Qui il dispiegamento dell’automazione porta a una riduzione del valore economico delle cose e a una ridefinizione di cosa dà loro valore, permettendo il fiorire di alternative. Questo processo presuppone una dichiarata intenzione politica collettiva. A differenza del socialismo, il comunismo rappresenta il modello estremo di una società che non deve più occuparsi dei suoi bisogni materiali primari, e sceglie di rendere tuttȝ partecipi della libertà ottenuta.
Frase vede nell’universo di Star Trek un esempio di questo mondo.

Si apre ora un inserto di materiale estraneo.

# GDP metabolic process

Organism: Sus scrofa
Source: Gene Ontology annotations
Aspect: biological process
Evidence codes: IEA electronic annotation

The chemical reactions and pathways involving GDP, guanosine 5'-diphosphate.

Genes annotated directly (1):
- GUK1 (guanylate kinase 1): involved in, IEA

Further genes annotated to more specific terms (3):
- A0A8W4FKI6
- NUDT18 (nudix hydrolase 18)
- ENTPD4 (ectonucleoside triphosphate diphosphohydrolase 4)

Identifier: GO:0046710
Synonyms: GDP metabolism
Parent terms: is a purine ribonucleotide metabolic process; is a purine ribonucleoside diphosphate metabolic process
Child terms with annotated genes: GDP biosynthetic process (2); GDP catabolic process (2)
Organism: Macaca mulatta
Source: Gene Ontology annotations
Aspect: molecular function
Evidence codes: IEA electronic annotation

Genes annotated directly: enables, IEA (5):
- CYB5R1 (cytochrome b5 reductase 1)
- CYB5R2 (cytochrome b5 reductase 2)
- CYB5R3 (cytochrome b5 reductase 3)
- CYB5R4 (cytochrome b5 reductase 4)
- CYB5R5 (cytochrome b5 reductase 5 (putative))

GO term: cytochrome-b5 reductase activity, acting on NADH
Catalysis of the reaction: 2 Fe(III)-[cytochrome b5] + NADH = 2 Fe(II)-[cytochrome b5] + NAD+ + H+.
Identifier: GO:0090524
Parent terms: is a cytochrome-b5 reductase activity, acting on NAD(P)H
# Anterior predominant thick cortex pachygyria

Organism: Homo sapiens
Source: Human Phenotype Ontology gene annotations

Pachygyria with cortical thickness greater than 10 mm and an anterior predominant severity gradient. The severity gradient is determined based on the gyral width, with gyri typically wider than 5mm over the more severely affected regions. Anterior predominant gradient indicates pachygyria more severe over the frontal and temporal lobes.

Genes with this phenotype in their diseases (1):
- PAFAH1B1 (platelet activating factor acetylhydrolase 1b regulatory subunit 1): Lissencephaly due to LIS1 mutation (ORPHA:95232, frequent)

Identifier: HP:0020191
Synonyms: Pachygyria with cortical thickness > 10 mm anterior predominant
Parent terms: is a Thick pachygyria
disulfiram BOSS
Homo sapiens, Enrichr library DSigDB

Set type: genes related to a drug: targets, kinase assay hits, perturbation signatures and literature links
Resource: http://tanlab.ucdenver.edu/DSigDB/DSigDBv1.0/

Genes (61):
ABCB1 ABHD5 ADRB2 AGTR1 AHR AKR1B1 ALDH1A1 ALDH1B1 APLNR APP AR ATAD5 CBFB CBR3 CBX1 CCR6 CFTR CHRM1 CLLS2 CXCR6 CYGB CYP19A1 CYP1A2 CYP2C19 CYP2C8
CYP2C9 CYP3A4 EHMT2 GFER GLS GMNN HPGD HSD17B10 HSP90AA1 HSPB1 IL1B KDM4A MPHOSPH8 MTOR NFE2L2 NFKB1 NLRP1 NOD1 NR1I2 NR2E3 PHOSPHO1 PLIN1 PLIN5 PLK1 PPARD
PPARG PRMT1 PTGER2 RGS4 RUNX1 SMARCA2 STK33 TAAR1 TDP1 THPO VDR
# ceramide transfer activity

Organism: Drosophila melanogaster
Source: Gene Ontology annotations
Aspect: molecular function
Evidence codes: IBA biological aspect of ancestor; IDA direct assay

Removes a ceramide from a membrane or a monolayer lipid particle, transports it through the aqueous phase while protected in a hydrophobic pocket, and brings it to an acceptor membrane or lipid particle.

Genes annotated directly (2):
- IPIP (Inositol phosphatase interacting protein): enables, IBA
- cert (ceramide transfer protein): enables, IDA PMID:17592126; IBA

Further genes annotated to more specific terms (2):
- CG30392 (uncharacterized protein)
- CG6299 (uncharacterized protein)

Identifier: GO:0120017
Synonyms: ceramide carrier activity
Parent terms: is a sphingolipid transfer activity
Child terms with annotated genes: ceramide 1-phosphate transfer activity (2)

E lo lega alla volontà politica di ricercare – che è anche già creare – una vita e dei valori oltre il capitalismo e l’individualismo.
Renditismo: gerarchia e abbondanza
Un sistema in cui [molti] siano al servizio [di pochi], anche se questo sistema, dal punto di vista puramente produttivo, è del tutto superfluo.
Tra i modelli, il renditismo è quello di cui si vede più chiaramente la tendenza, soprattutto negli sviluppi dell’economia del decennio scorso. L’affermarsi di grandi monopoli del prodotto digitale ha permesso loro di perseguire il passaggio dalla vendita a una rent economy di software e servizi su abbonamento (Spotify, Adobe e Microsoft 365 per intenderci). Questo modello economico non si basa più sull’accumulo di capitale attraverso la produzione di merci, ma sull’estrazione di rendite (rents) da una proprietà intellettuale attraverso il diritto d’autore.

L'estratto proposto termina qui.